Once you find the line with "6. trans-Tetradec-2-enoyl-CoA <=>" in the data that follows, repeat it and every line after it exactly, through the line with "10. 2-trans-Dodecenoyl-CoA <=>".

**** RECORDS FOR THIS EXERCISE

beta-Oxidation (module M00087, complete in this genome)
1. Palmitoyl-CoA <=> trans-Hexadec-2-enoyl-CoA. Palmitoyl-CoA + FAD <=> trans-Hexadec-2-enoyl-CoA + FADH2 (R01279, EC 1.3.99.-). Catalysed by acyl-CoA dehydrogenase: HXW73_07850.
2. trans-Hexadec-2-enoyl-CoA <=> (S)-3-Hydroxyhexadecanoyl-CoA. (S)-3-Hydroxyhexadecanoyl-CoA <=> trans-Hexadec-2-enoyl-CoA + H2O (R04738, EC 4.2.1.17). Catalysed by 3-hydroxyacyl-CoA dehydrogenase / enoyl-CoA hydratase / 3-hydroxybutyryl-CoA epimerase / enoyl-CoA isomerase: fadB (HXW73_10945).
3. (S)-3-Hydroxyhexadecanoyl-CoA <=> 3-Oxopalmitoyl-CoA. (S)-3-Hydroxyhexadecanoyl-CoA + NAD+ <=> 3-Oxopalmitoyl-CoA + NADH + H+ (R04737, EC 1.1.1.35). Catalysed by 3-hydroxyacyl-CoA dehydrogenase / enoyl-CoA hydratase / 3-hydroxybutyryl-CoA epimerase / enoyl-CoA isomerase: fadB; 3-hydroxyacyl-CoA dehydrogenase: HXW73_17180.
4. 3-Oxopalmitoyl-CoA <=> Tetradecanoyl-CoA + Acetyl-CoA. Tetradecanoyl-CoA + Acetyl-CoA <=> CoA + 3-Oxopalmitoyl-CoA (R03991, EC 2.3.1.16). Catalysed by acetyl-CoA acyltransferase: fadA (HXW73_10940).
5. Tetradecanoyl-CoA <=> trans-Tetradec-2-enoyl-CoA. Tetradecanoyl-CoA + FAD <=> trans-Tetradec-2-enoyl-CoA + FADH2 (R03990, EC 1.3.99.-). Catalysed by acyl-CoA dehydrogenase: HXW73_07850.
6. trans-Tetradec-2-enoyl-CoA <=> (S)-3-Hydroxytetradecanoyl-CoA. (S)-3-Hydroxytetradecanoyl-CoA <=> trans-Tetradec-2-enoyl-CoA + H2O (R04740, EC 4.2.1.17). Catalysed by 3-hydroxyacyl-CoA dehydrogenase / enoyl-CoA hydratase / 3-hydroxybutyryl-CoA epimerase / enoyl-CoA isomerase: fadB.
7. (S)-3-Hydroxytetradecanoyl-CoA <=> 3-Oxotetradecanoyl-CoA. (S)-3-Hydroxytetradecanoyl-CoA + NAD+ <=> 3-Oxotetradecanoyl-CoA + NADH (R04739, EC 1.1.1.35). Catalysed by 3-hydroxyacyl-CoA dehydrogenase / enoyl-CoA hydratase / 3-hydroxybutyryl-CoA epimerase / enoyl-CoA isomerase: fadB; 3-hydroxyacyl-CoA dehydrogenase: HXW73_17180.
8. 3-Oxotetradecanoyl-CoA <=> Lauroyl-CoA + Acetyl-CoA. Lauroyl-CoA + Acetyl-CoA <=> CoA + 3-Oxotetradecanoyl-CoA (R03858, EC 2.3.1.16). Catalysed by acetyl-CoA acyltransferase: fadA.
9. Lauroyl-CoA <=> 2-trans-Dodecenoyl-CoA. Lauroyl-CoA + FAD <=> 2-trans-Dodecenoyl-CoA + FADH2 (R03857, EC 1.3.99.-). Catalysed by acyl-CoA dehydrogenase: HXW73_07850.
10. 2-trans-Dodecenoyl-CoA <=> (S)-3-Hydroxydodecanoyl-CoA. (S)-3-Hydroxydodecanoyl-CoA <=> 2-trans-Dodecenoyl-CoA + H2O (R04170, EC 4.2.1.17). Catalysed by 3-hydroxyacyl-CoA dehydrogenase / enoyl-CoA hydratase / 3-hydroxybutyryl-CoA epimerase / enoyl-CoA isomerase: fadB.
11. (S)-3-Hydroxydodecanoyl-CoA <=> 3-Oxododecanoyl-CoA. (S)-3-Hydroxydodecanoyl-CoA + NAD+ <=> 3-Oxododecanoyl-CoA + NADH + H+ (R04741, EC 1.1.1.35). Catalysed by 3-hydroxyacyl-CoA dehydrogenase / enoyl-CoA hydratase / 3-hydroxybutyryl-CoA epimerase / enoyl-CoA isomerase: fadB; 3-hydroxyacyl-CoA dehydrogenase: HXW73_17180.
12. 3-Oxododecanoyl-CoA <=> Decanoyl-CoA + Acetyl-CoA. Decanoyl-CoA + Acetyl-CoA <=> CoA + 3-Oxododecanoyl-CoA (R04742, EC 2.3.1.16). Catalysed by acetyl-CoA acyltransferase: fadA.
13. Decanoyl-CoA <=> trans-Dec-2-enoyl-CoA. Decanoyl-CoA + FAD <=> trans-Dec-2-enoyl-CoA + FADH2 (R04754, EC 1.3.99.-). Catalysed by acyl-CoA dehydrogenase: HXW73_07850.
14. trans-Dec-2-enoyl-CoA <=> (S)-Hydroxydecanoyl-CoA. (S)-Hydroxydecanoyl-CoA <=> trans-Dec-2-enoyl-CoA + H2O (R04744, EC 4.2.1.17). Catalysed by 3-hydroxyacyl-CoA dehydrogenase / enoyl-CoA hydratase / 3-hydroxybutyryl-CoA epimerase / enoyl-CoA isomerase: fadB.
15. (S)-Hydroxydecanoyl-CoA <=> 3-Oxodecanoyl-CoA. (S)-Hydroxydecanoyl-CoA + NAD+ <=> 3-Oxodecanoyl-CoA + NADH + H+ (R04743, EC 1.1.1.35). Catalysed by 3-hydroxyacyl-CoA dehydrogenase: HXW73_17180.
16. 3-Oxodecanoyl-CoA <=> Octanoyl-CoA + Acetyl-CoA. Octanoyl-CoA + Acetyl-CoA <=> CoA + 3-Oxodecanoyl-CoA (R03778, EC 2.3.1.16). Catalysed by acetyl-CoA acyltransferase: fadA.
17. Octanoyl-CoA <=> trans-Oct-2-enoyl-CoA. Octanoyl-CoA + FAD <=> trans-Oct-2-enoyl-CoA + FADH2 (R03777, EC 1.3.99.-). Catalysed by acyl-CoA dehydrogenase: HXW73_07850.
18. trans-Oct-2-enoyl-CoA <=> (S)-3-Hydroxyoctanoyl-CoA. (S)-3-Hydroxyoctanoyl-CoA <=> trans-Oct-2-enoyl-CoA + H2O (R04746, EC 4.2.1.17). Catalysed by 3-hydroxyacyl-CoA dehydrogenase / enoyl-CoA hydratase / 3-hydroxybutyryl-CoA epimerase / enoyl-CoA isomerase: fadB.
19. (S)-3-Hydroxyoctanoyl-CoA <=> 3-Oxooctanoyl-CoA. (S)-3-Hydroxyoctanoyl-CoA + NAD+ <=> 3-Oxooctanoyl-CoA + NADH + H+ (R04745, EC 1.1.1.35). Catalysed by 3-hydroxyacyl-CoA dehydrogenase / enoyl-CoA hydratase / 3-hydroxybutyryl-CoA epimerase / enoyl-CoA isomerase: fadB; 3-hydroxyacyl-CoA dehydrogenase: HXW73_17180.
20. 3-Oxooctanoyl-CoA <=> Hexanoyl-CoA + Acetyl-CoA. Hexanoyl-CoA + Acetyl-CoA <=> CoA + 3-Oxooctanoyl-CoA (R04747, EC 2.3.1.16). Catalysed by acetyl-CoA acyltransferase: fadA.
21. Hexanoyl-CoA <=> trans-Hex-2-enoyl-CoA. Hexanoyl-CoA + FAD <=> trans-Hex-2-enoyl-CoA + FADH2 (R04751, EC 1.3.99.-). Catalysed by acyl-CoA dehydrogenase: HXW73_07850.
22. trans-Hex-2-enoyl-CoA <=> (S)-Hydroxyhexanoyl-CoA. (S)-Hydroxyhexanoyl-CoA <=> trans-Hex-2-enoyl-CoA + H2O (R04749, EC 4.2.1.17). Catalysed by 3-hydroxyacyl-CoA dehydrogenase / enoyl-CoA hydratase / 3-hydroxybutyryl-CoA epimerase / enoyl-CoA isomerase: fadB.
23. (S)-Hydroxyhexanoyl-CoA <=> 3-Oxohexanoyl-CoA. (S)-Hydroxyhexanoyl-CoA + NAD+ <=> 3-Oxohexanoyl-CoA + NADH + H+ (R04748, EC 1.1.1.35). Catalysed by 3-hydroxyacyl-CoA dehydrogenase / enoyl-CoA hydratase / 3-hydroxybutyryl-CoA epimerase / enoyl-CoA isomerase: fadB; 3-hydroxyacyl-CoA dehydrogenase: HXW73_17180.
24. 3-Oxohexanoyl-CoA <=> Butanoyl-CoA + Acetyl-CoA. Acetyl-CoA + Butanoyl-CoA <=> CoA + 3-Oxohexanoyl-CoA (R01177, EC 2.3.1.16, 2.3.1.9). Catalysed by acetyl-CoA C-acetyltransferase: HXW73_01530, bktB (HXW73_10980), HXW73_11065; acetyl-CoA acyltransferase: fadA.
25. Butanoyl-CoA <=> Crotonoyl-CoA. Butanoyl-CoA + FAD <=> FADH2 + Crotonoyl-CoA (R01175, EC 1.3.99.-). Catalysed by acyl-CoA dehydrogenase: HXW73_07850.
26. Crotonoyl-CoA <=> (S)-3-Hydroxybutanoyl-CoA. (S)-3-Hydroxybutanoyl-CoA <=> Crotonoyl-CoA + H2O (R03026, EC 4.2.1.150, 4.2.1.17). Catalysed by short-chain-enoyl-CoA hydratase: HXW73_12265; 3-hydroxyacyl-CoA dehydrogenase / enoyl-CoA hydratase / 3-hydroxybutyryl-CoA epimerase / enoyl-CoA isomerase: fadB.
27. (S)-3-Hydroxybutanoyl-CoA <=> Acetoacetyl-CoA. (S)-3-Hydroxybutanoyl-CoA + NAD+ <=> Acetoacetyl-CoA + NADH + H+ (R01975, EC 1.1.1.35). Catalysed by 3-hydroxyacyl-CoA dehydrogenase / enoyl-CoA hydratase / 3-hydroxybutyryl-CoA epimerase / enoyl-CoA isomerase: fadB; 3-hydroxyacyl-CoA dehydrogenase: HXW73_17180.
28. Acetoacetyl-CoA <=> Acetyl-CoA. 2 Acetyl-CoA <=> CoA + Acetoacetyl-CoA (R00238, EC 2.3.1.16, 2.3.1.9). Catalysed by acetyl-CoA C-acetyltransferase: HXW73_01530, bktB, HXW73_11065; acetyl-CoA acyltransferase: fadA.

********

**OUTPUT FOR THIS TASK:**
6. trans-Tetradec-2-enoyl-CoA <=> (S)-3-Hydroxytetradecanoyl-CoA. (S)-3-Hydroxytetradecanoyl-CoA <=> trans-Tetradec-2-enoyl-CoA + H2O (R04740, EC 4.2.1.17). Catalysed by 3-hydroxyacyl-CoA dehydrogenase / enoyl-CoA hydratase / 3-hydroxybutyryl-CoA epimerase / enoyl-CoA isomerase: fadB.
7. (S)-3-Hydroxytetradecanoyl-CoA <=> 3-Oxotetradecanoyl-CoA. (S)-3-Hydroxytetradecanoyl-CoA + NAD+ <=> 3-Oxotetradecanoyl-CoA + NADH (R04739, EC 1.1.1.35). Catalysed by 3-hydroxyacyl-CoA dehydrogenase / enoyl-CoA hydratase / 3-hydroxybutyryl-CoA epimerase / enoyl-CoA isomerase: fadB; 3-hydroxyacyl-CoA dehydrogenase: HXW73_17180.
8. 3-Oxotetradecanoyl-CoA <=> Lauroyl-CoA + Acetyl-CoA. Lauroyl-CoA + Acetyl-CoA <=> CoA + 3-Oxotetradecanoyl-CoA (R03858, EC 2.3.1.16). Catalysed by acetyl-CoA acyltransferase: fadA.
9. Lauroyl-CoA <=> 2-trans-Dodecenoyl-CoA. Lauroyl-CoA + FAD <=> 2-trans-Dodecenoyl-CoA + FADH2 (R03857, EC 1.3.99.-). Catalysed by acyl-CoA dehydrogenase: HXW73_07850.
10. 2-trans-Dodecenoyl-CoA <=> (S)-3-Hydroxydodecanoyl-CoA. (S)-3-Hydroxydodecanoyl-CoA <=> 2-trans-Dodecenoyl-CoA + H2O (R04170, EC 4.2.1.17). Catalysed by 3-hydroxyacyl-CoA dehydrogenase / enoyl-CoA hydratase / 3-hydroxybutyryl-CoA epimerase / enoyl-CoA isomerase: fadB.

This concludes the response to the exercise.